The new dentist suggested doing this without numbing because it’s what he does on little kids. I’m a grown adult but when you put me in the chair I’m essentially a terrified child. Thing is getting the freezing terrifies me just as much as not having it. He told me if I chose it it was going to hurt given where it is and it wouldn’t be as gentle as in the hospital.
This new dentist is fresh out of school. This is his first time at a full time practice. That has me deeply concerned but I’ve also been assured for a year now by my angel that he’s not the masochist and this will be different. I’ve also heard good things but none of those people saying that have the anxiety and deep fear I do.

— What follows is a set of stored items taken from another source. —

Organism: Homo sapiens
Source: CollecTRI2
Regulator class: candidate transcription cofactor
Content: signed links from curated resources and from text mining of abstracts (ExTRI2); counts in brackets are statements of an increase or a decrease

Activated targets (3):
- DNM1L (dynamin 1L): ExTRI2; PMID 38223458
- INSR (insulin receptor): ExTRI2; PMID 37909854
- STAT3 (signal transducer and activator of transcription 3): ExTRI2; PMID 33630762

Repressed targets (4):
- AGRP (agouti related neuropeptide): ExTRI2; PMID 31127052
- AGT (angiotensinogen): ExTRI2 (0 up, 2 down); PMID 31422694, 34303879
- NOS1 (nitric oxide synthase 1): ExTRI2 (0 up, 2 down); PMID 12606778
- POMC (proopiomelanocortin): ExTRI2 (1 up, 3 down); PMID 38223458, 31127052

Regulator: BBS1 (Bardet-Biedl syndrome 1)
RAF1-CNK1 complex, RAS stimulated

Organism: Homo sapiens

Subunits
Connector enhancer of kinase suppressor of ras 1 (CNKSR1, UniProt Q969H4). May function as an adapter protein or regulator of Ras signaling pathways.
RAF proto-oncogene serine/threonine-protein kinase (RAF1, UniProt P04049), EC 2.7.11.1. Involved in the transduction of mitogenic signals from the cell membrane to the nucleus. Part of the Ras-dependent signaling pathway from receptors to the nucleus. Protects cells from apoptosis mediated by STK3
# Cask-Cd2ap-Nphs1 complex
Organism: Rattus norvegicus
Source: CORUM 5.0

Subunits:
1. Cask
2. Cd2ap
3. Nphs1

I’ve also heard/googled that abscess = antibiotics every time. He didn’t prescribe me anything other than high test Ativan. That’s got me worried too. I’m happy for the Ativan because I need it but what about the antibiotics. I’m assuming he didn’t because this came on so slowly and I’ve had zero symptoms of any sort of issue but I really don’t know and can’t be sure.
I need your help here. Did I make the right choice? Should I let him do it? Should I gamble and go with the specialist even if it ends up being a worse scenario? Should I be pushing for antibiotics? Most importantly CAN I DO THIS WITHOUT FREEZING?!?
Please be gentle with your responses. I have zero support on this from my circle. It’s to the point that after I told them about this tonight that people refuse to even drive me to the appointment let alone pick me up.